Canadian internet service providers woes

There are only two kinds of ISPs in Canada:

  • The two physical line monopolists, Bell Canada and Rogers, with their stratospheric prices (there are probably a few others but I did not bother to learn their names),
  • A plethora of the cheaper TPIAs, all of whom seem to be hell-bent on convincing their customers that their service is unsatisfactory and on chasing them away.

I got my first internet connection, back in the day when TPIAs were not a thing. My provider was Bell Canada. They charged tons of money, but the service was rock-solid, and they increased the line speed, every time they upgraded their equipment. The price remained the same. Thus, my DSL speed went up from 1 Mbit to 6 Mbit, and I did not have to pay a penny more than the original contract had stipulated.

Then, TPIAs emerged and offered lower prices for the same line speed. I made a switch. Since then, I changed seven providers. All of them offered the same array of issues:

  • Periodical service degradation, with intermittent and growing packet loss.
  • Rather regular outages.
  • Incompetent, reluctant, and abrupt customer service and technical support staff.
  • Pointless arguments about insignificant matters.
  • Delaying tactics.
  • Rudeness.
  • Lies.
  • Indifference.

Overall impression is that their goal is to get rid of customers who are less than happy with substandard service and to only keep those who put up with that. This combined with the highest Internet prices in the visible part of the universe makes me wonder why it is Canada which is so special. Nowhere else in the world the Internet is so unstable and costly.
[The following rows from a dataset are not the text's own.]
# Cytoskeleton organisation > actin and tubulin folding > post-CCT Tubulin folding pathway > TFC tubulin folding cofactors > cofactor (TFC-E)

Organism: Dioscorea dumetorum
Source: MapMan bin assignment (PLAZA 5.0)

Genes assigned to this bin (1):
- DDU556G1099

Identifier: 20.3.3.1.5
Parent terms: is a Cytoskeleton organisation > actin and tubulin folding > post-CCT Tubulin folding pathway > TFC tubulin folding cofactors
Pathway: Peptidoglycan biosynthesis - Desulfobaculum bizertense
KEGG pathway pbiz00550
Organism: Desulfobaculum bizertense (Prokaryotes > Bacteria > Thermodesulfobacteriota > Desulfobaculum)
Class: Metabolism > Glycan biosynthesis and metabolism

[Reactions]
- UDP-N-acetyl-alpha-D-glucosamine => UDP-N-acetyl-3-(1-carboxyvinyl)-D-glucosamine. Phosphoenolpyruvate + UDP-N-acetyl-alpha-D-glucosamine <=> UDP-N-acetyl-3-(1-carboxyvinyl)-D-glucosamine + Orthophosphate (R00660, EC 2.5.1.7). Catalysed by UDP-N-acetylglucosamine 1-carboxyvinyltransferase: murA (LWC08_08895).
- UDP-N-acetyl-3-(1-carboxyvinyl)-D-glucosamine => UDP-N-acetylmuramate. UDP-N-acetylmuramate + NAD+ <=> UDP-N-acetyl-3-(1-carboxyvinyl)-D-glucosamine + NADH + H+ (R03191, EC 1.3.1.98). Catalysed by UDP-N-acetylmuramate dehydrogenase: murB (LWC08_09230).
- UDP-N-acetylmuramate => UDP-N-acetylmuramoyl-L-alanine. ATP + UDP-N-acetylmuramate + L-Alanine <=> ADP + Orthophosphate + UDP-N-acetylmuramoyl-L-alanine (R03193, EC 6.3.2.8). Catalysed by UDP-N-acetylmuramate--alanine ligase: murC (LWC08_09235).
- UDP-N-acetylmuramoyl-L-alanine => UDP-N-acetylmuramoyl-L-alanyl-D-glutamate. ATP + UDP-N-acetylmuramoyl-L-alanine + D-Glutamate <=> ADP + Orthophosphate + UDP-N-acetylmuramoyl-L-alanyl-D-glutamate (R02783, EC 6.3.2.9). Catalysed by UDP-N-acetylmuramoylalanine--D-glutamate ligase: murD (LWC08_09250).
- UDP-N-acetylmuramoyl-L-alanyl-gamma-D-glutamyl-L-lysine + D-Alanyl-D-alanine => UDPMurNAc(oyl-L-Ala-D-gamma-Glu-L-Lys-D-Ala-D-Ala). ATP + UDP-N-acetylmuramoyl-L-alanyl-gamma-D-glutamyl-L-lysine + D-Alanyl-D-alanine <=> ADP + Orthophosphate + UDPMurNAc(oyl-L-Ala-D-gamma-Glu-L-Lys-D-Ala-D-Ala) (R04573, EC 6.3.2.10). Catalysed by UDP-N-acetylmuramoyl-tripeptide--D-alanyl-D-alanine ligase: LWC08_09260.
- UDPMurNAc(oyl-L-Ala-D-gamma-Glu-L-Lys-D-Ala-D-Ala) + di-trans,poly-cis-Undecaprenyl phosphate => MurAc(oyl-L-Ala-D-gamma-Glu-L-Lys-D-Ala-D-Ala)-diphospho-undecaprenol. UDPMurNAc(oyl-L-Ala-D-gamma-Glu-L-Lys-D-Ala-D-Ala) + di-trans,poly-cis-Undecaprenyl phosphate <=> UMP + MurAc(oyl-L-Ala-D-gamma-Glu-L-Lys-D-Ala-D-Ala)-diphospho-undecaprenol (R05629, EC 2.7.8.13). Catalysed by phospho-N-acetylmuramoyl-pentapeptide-transferase: mraY (LWC08_09255).
- MurAc(oyl-L-Ala-D-gamma-Glu-L-Lys-D-Ala-D-Ala)-diphospho-undecaprenol => Undecaprenyl-diphospho-N-acetylmuramoyl-(N-acetylglucosamine)-L-alanyl-gamma-D-glutamyl-L-lysyl-D-alanyl-D-alanine. MurAc(oyl-L-Ala-D-gamma-Glu-L-Lys-D-Ala-D-Ala)-diphospho-undecaprenol + UDP-N-acetyl-alpha-D-glucosamine <=> Undecaprenyl-diphospho-N-acetylmuramoyl-(N-acetylglucosamine)-L-alanyl-gamma-D-glutamyl-L-lysyl-D-alanyl-D-alanine + UDP (R05662, EC 2.4.1.227). Catalysed by UDP-N-acetylglucosamine--N-acetylmuramyl-(pentapeptide) pyrophosphoryl-undecaprenol N-acetylglucosamine transferase: murG (LWC08_09240).
- UDP-N-acetylmuramoyl-L-alanyl-D-glutamate => UDP-N-acetylmuramoyl-L-alanyl-gamma-D-glutamyl-meso-2,6-diaminopimelate. ATP + UDP-N-acetylmuramoyl-L-alanyl-D-glutamate + meso-2,6-Diaminoheptanedioate <=> ADP + Orthophosphate + UDP-N-acetylmuramoyl-L-alanyl-gamma-D-glutamyl-meso-2,6-diaminopimelate (R02788, EC 6.3.2.13). Catalysed by UDP-N-acetylmuramoyl-L-alanyl-D-glutamate--2,6-diaminopimelate ligase: LWC08_09265.
- UDP-N-acetylmuramoyl-L-alanyl-gamma-D-glutamyl-meso-2,6-diaminopimelate + D-Alanyl-D-alanine => UDP-N-acetylmuramoyl-L-alanyl-D-glutamyl-6-carboxy-L-lysyl-D-alanyl-D-alanine. ATP + UDP-N-acetylmuramoyl-L-alanyl-gamma-D-glutamyl-meso-2,6-diaminopimelate + D-Alanyl-D-alanine <=> ADP + Orthophosphate + UDP-N-acetylmuramoyl-L-alanyl-D-glutamyl-6-carboxy-L-lysyl-D-alanyl-D-alanine (R04617, EC 6.3.2.10). Catalysed by UDP-N-acetylmuramoyl-tripeptide--D-alanyl-D-alanine ligase: LWC08_09260.
- UDP-N-acetylmuramoyl-L-alanyl-D-glutamyl-6-carboxy-L-lysyl-D-alanyl-D-alanine + di-trans,poly-cis-Undecaprenyl phosphate => Undecaprenyl-diphospho-N-acetylmuramoyl-L-alanyl-D-glutamyl-meso-2,6-diaminopimeloyl-D-alanyl-D-alanine. UDP-N-acetylmuramoyl-L-alanyl-D-glutamyl-6-carboxy-L-lysyl-D-alanyl-D-alanine + di-trans,poly-cis-Undecaprenyl phosphate <=> UMP + Undecaprenyl-diphospho-N-acetylmuramoyl-L-alanyl-D-glutamyl-meso-2,6-diaminopimeloyl-D-alanyl-D-alanine (R05630, EC 2.7.8.13). Catalysed by phospho-N-acetylmuramoyl-pentapeptide-transferase: mraY.
- Undecaprenyl-diphospho-N-acetylmuramoyl-L-alanyl-D-glutamyl-meso-2,6-diaminopimeloyl-D-alanyl-D-alanine => Undecaprenyl-diphospho-N-acetylmuramoyl-(N-acetylglucosamine)-L-alanyl-D-glutamyl-meso-2,6-diaminopimeloyl-D-alanyl-D-alanine. Undecaprenyl-diphospho-N-acetylmuramoyl-L-alanyl-D-glutamyl-meso-2,6-diaminopimeloyl-D-alanyl-D-alanine + UDP-N-acetyl-alpha-D-glucosamine <=> Undecaprenyl-diphospho-N-acetylmuramoyl-(N-acetylglucosamine)-L-alanyl-D-glutamyl-meso-2,6-diaminopimeloyl-D-alanyl-D-alanine + UDP (R05032, EC 2.4.1.227). Catalysed by UDP-N-acetylglucosamine--N-acetylmuramyl-(pentapeptide) pyrophosphoryl-undecaprenol N-acetylglucosamine transferase: murG.
- UDP-N-acetyl-3-(1-carboxyvinyl)-D-glucosamine => UDP-N-acetylmuramate. UDP-N-acetylmuramate + NADP+ <=> UDP-N-acetyl-3-(1-carboxyvinyl)-D-glucosamine + NADPH + H+ (R03192, EC 1.3.1.98). Catalysed by UDP-N-acetylmuramate dehydrogenase: murB.
- D-Alanine <=> D-Alanyl-D-alanine. ATP + 2 D-Alanine <=> ADP + Orthophosphate + D-Alanyl-D-alanine (R01150, EC 6.3.2.4). Catalysed by D-alanine-D-alanine ligase: LWC08_05945.
- trans,trans-Farnesyl diphosphate => di-trans,poly-cis-Undecaprenyl diphosphate. trans,trans-Farnesyl diphosphate + 8 Isopentenyl diphosphate <=> di-trans,poly-cis-Undecaprenyl diphosphate + 8 Diphosphate (R06447, EC 2.5.1.31). Catalysed by undecaprenyl diphosphate synthase: uppS (LWC08_08380).
- di-trans,poly-cis-Undecaprenyl diphosphate => di-trans,poly-cis-Undecaprenyl phosphate. di-trans,poly-cis-Undecaprenyl diphosphate + H2O <=> di-trans,poly-cis-Undecaprenyl phosphate + Orthophosphate (R05627, EC 3.6.1.27). Catalysed by undecaprenyl-diphosphatase: LWC08_04680.

[Other genes on the map]
- LWC08_08065: PBP1A family penicillin-binding protein [K05366; EC 2.4.99.28, 3.4.16.4]
- mrdA (LWC08_11000): penicillin-binding protein 2 [K05515; EC 3.4.16.4]
- LWC08_09270: transpeptidase family protein [K03587; EC 3.4.16.4]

Canada likes to blame its huge, sparsely populated territory, for just about anything, but Canadian Internet is not a spiderweb nor grid – it is a hair comb whose teeth rise from the USA, no further than 100 miles from the border. The size of Canada is the lamest excuse for its abysmal record on the quality and availability of Internet. Maybe it is so horrendous, because its users have been silenced, by the oh, so convenient shutting down of DSLReports.COM web site and CanadianISP.ca database that rated ISPs by their performance? That could be a suspicious coincidence.

High-quality and affordable Internet gives a huge boost to small to medium-sized businesses. The lack of it serves only gigantic, trans-national corporations whose Internet connections are not affected by consumer Internet availability. Hmm. Are we talking about dirty competition?